Your mother will give you either a necklace or earrings. Emm. Earrings or a necklace?



Groom Teacher


She gives it to you. Slip it into the inner pocket of your coat. Yes? Okay.

Say mazel tov to your mother-in-law. Say mazel tov to your grandmothers. Yeah? And all the aunts, everyone exclaims “mazeltov mazeltov mazeltov.” Fine.

You take your bride with the right hand, this is your right hand, yes. You walk into the private couple’s room.

As soon as you arrive at the room, lock the door.

What’s your bride’s name?



Groom Teacher

Libby? Very good name.

You say to her “Mazel tov, Libby!” shaking her hand with both of yours.


Tell her mazel tov, warmly. Tell her, “Recite with me:”

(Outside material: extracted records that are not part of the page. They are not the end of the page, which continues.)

Methionine Metabolism in Escherichia coli str. K-12 substr. MG1655
Subsystem of HMBS (BioSystemsUM/BioISO), a genome-scale metabolic model of Escherichia coli str. K-12 substr. MG1655. It holds 15 reactions and 15 genes.

1. homoserine O-succinyltransferase (HSST), EC 2.3.1.46
   L-Homoserine + Succinyl-CoA → CoA + O-Succinyl-L-homoserine  (cytoplasm)
   Genes: metA [b4013]

2. O-succinylhomoserine lyase (L-cysteine) (SHSL1), EC 4.2.99.9
   L-Cysteine + O-Succinyl-L-homoserine → L-Cystathionine + H+ + Succinate  (cytoplasm)
   Genes: metB [b3939]

3. cystathionine b-lyase (CYSTL), EC 4.4.1.8
   L-Cystathionine + H2O → L-Homocysteine + Ammonium + Pyruvate  (cytoplasm)
   Genes: malY [b1622] or metC [b3008]

4. homocysteine S-methyltransferase (HCYSMT), EC 2.1.1.10
   S-Adenosyl-L-methionine + L-Homocysteine → S-Adenosyl-L-homocysteine + H+ + L-Methionine  (cytoplasm)
   Genes: mmuM [b0261]

5. S-adenosylhomocysteine nucleosidase (AHCYSNS), EC 3.2.2.9
   S-Adenosyl-L-homocysteine + H2O → Adenine + S-Ribosyl-L-homocysteine  (cytoplasm)
   Genes: mtn [b0159]

6. S-ribosylhomocysteine cleavage enzyme (RHCCE), EC 4.4.1.21
   S-Ribosyl-L-homocysteine → 4,5-dihydroxy-2,3-pentanedione + L-Homocysteine  (cytoplasm)
   Genes: luxS [b2687]

7. 4,5-dihydroxy-2,3-pentanedione cyclization (spontaneous) (DHPTDCs2)
   4,5-dihydroxy-2,3-pentanedione → (2R,4S)-2-methyl-2,4-dihydroxydihydrofuran-3-one  (cytoplasm)
   Genes: spontaneous

8. (2R,4S)-2-methyl-2,3,3,4-tetrahydroxytetrahydrofuran synthesis (spontaneous) (MTHTHFSs)
   H2O + (2R,4S)-2-methyl-2,4-dihydroxydihydrofuran-3-one → (2R,4S)-2-methyl-2,3,3,4-tetrahydroxytetrahydrofuran  (cytoplasm)
   Genes: spontaneous

9. Homocysteine Methyltransferase (HCYSMT2), EC 2.1.1.10
   L-Homocysteine + S-Methyl-L-methionine → H+ + 2 L-Methionine  (cytoplasm)
   Genes: mmuM [b0261]

10. methionine adenosyltransferase (METAT), EC 2.5.1.6
   ATP + H2O + L-Methionine → S-Adenosyl-L-methionine + Phosphate + Diphosphate  (cytoplasm)
   Genes: metK [b2942]

11. methionine oxidation (spontaneous) (METOX1s)
   Hydrogen peroxide + L-Methionine → H2O + L-Methionine Sulfoxide  (cytoplasm)
   Genes: spontaneous

12. L-methionine-S-oxide reductase (METSOXR1), EC 1.8.4.5
   L-Methionine Sulfoxide + Reduced thioredoxin → H2O + L-Methionine + Oxidized thioredoxin  (cytoplasm)
   Genes: (msrA [b4219] and trxC [b2582]) or (msrA [b4219] and trxA [b3781]) or (bisC [b3551] and trxC [b2582]) or (bisC [b3551] and trxA [b3781])

13. methionine oxidation 2 (spontaneous) (METOX2s)
   Hydrogen peroxide + L-Methionine → H2O + L-methionine-R-sulfoxide  (cytoplasm)
   Genes: spontaneous

14. L-methionine-R-sulfoxide reductase (METSOXR2), EC 1.8.4.14
   L-methionine-R-sulfoxide + Reduced thioredoxin → H2O + L-Methionine + Oxidized thioredoxin  (cytoplasm)
   Genes: (msrB [b1778] and trxC [b2582]) or (msrB [b1778] and trxA [b3781])

15. methionine synthase (METS), EC 2.1.1.13
   5-Methyltetrahydrofolate + L-Homocysteine → H+ + L-Methionine + 5,6,7,8-Tetrahydrofolate  (cytoplasm)
   Genes: metH [b4019] or metE [b3829]

Genes: mtn, malY, metC, mmuM, metA, metK, metH, metE, msrA, trxC, trxA, bisC, msrB, luxS, metB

“May god bless us with a good marriage, that we should have a good home, and we should always be healthy, always have a happy marriage…” and so on and on and on.

As soon as you finish this with “Amen,” let go of her hand, embrace her.

Give her a good kiss here and here. Okay? On the cheek. Not on the mouth. Okay.

And as soon as you are done kissing her, you let go of her and you say:

“Wow! Libby, your gown is BEAUTIFUL! It came out so gorgeous! It came out so stunning! Very, very nice!”


Tell her “I have something for you.” Take out the earrings, give her one, give her the other. She puts it on. Tell her “WOW! Very, very, very nice on you.”

The next thing. Say: “Come, let’s sit down.”

Remove your elegant reshvulka or a coat — whatever you’ll be wearing.

Remain in the kitel, the white groom’s outercoat.

Don’t take care of yourself now.

Stay in the kitel, sit down, then the first question to ask is “Libby, how was your day?”

“How was it? When did you come to the wedding hall? When did you say the afternoon prayers? Were you able to sleep last night?”

But you won’t ask everything because she is going to be asking you back: “Yossi, How was your day?”

You’ll say how your day went, and so it’ll go one after the other.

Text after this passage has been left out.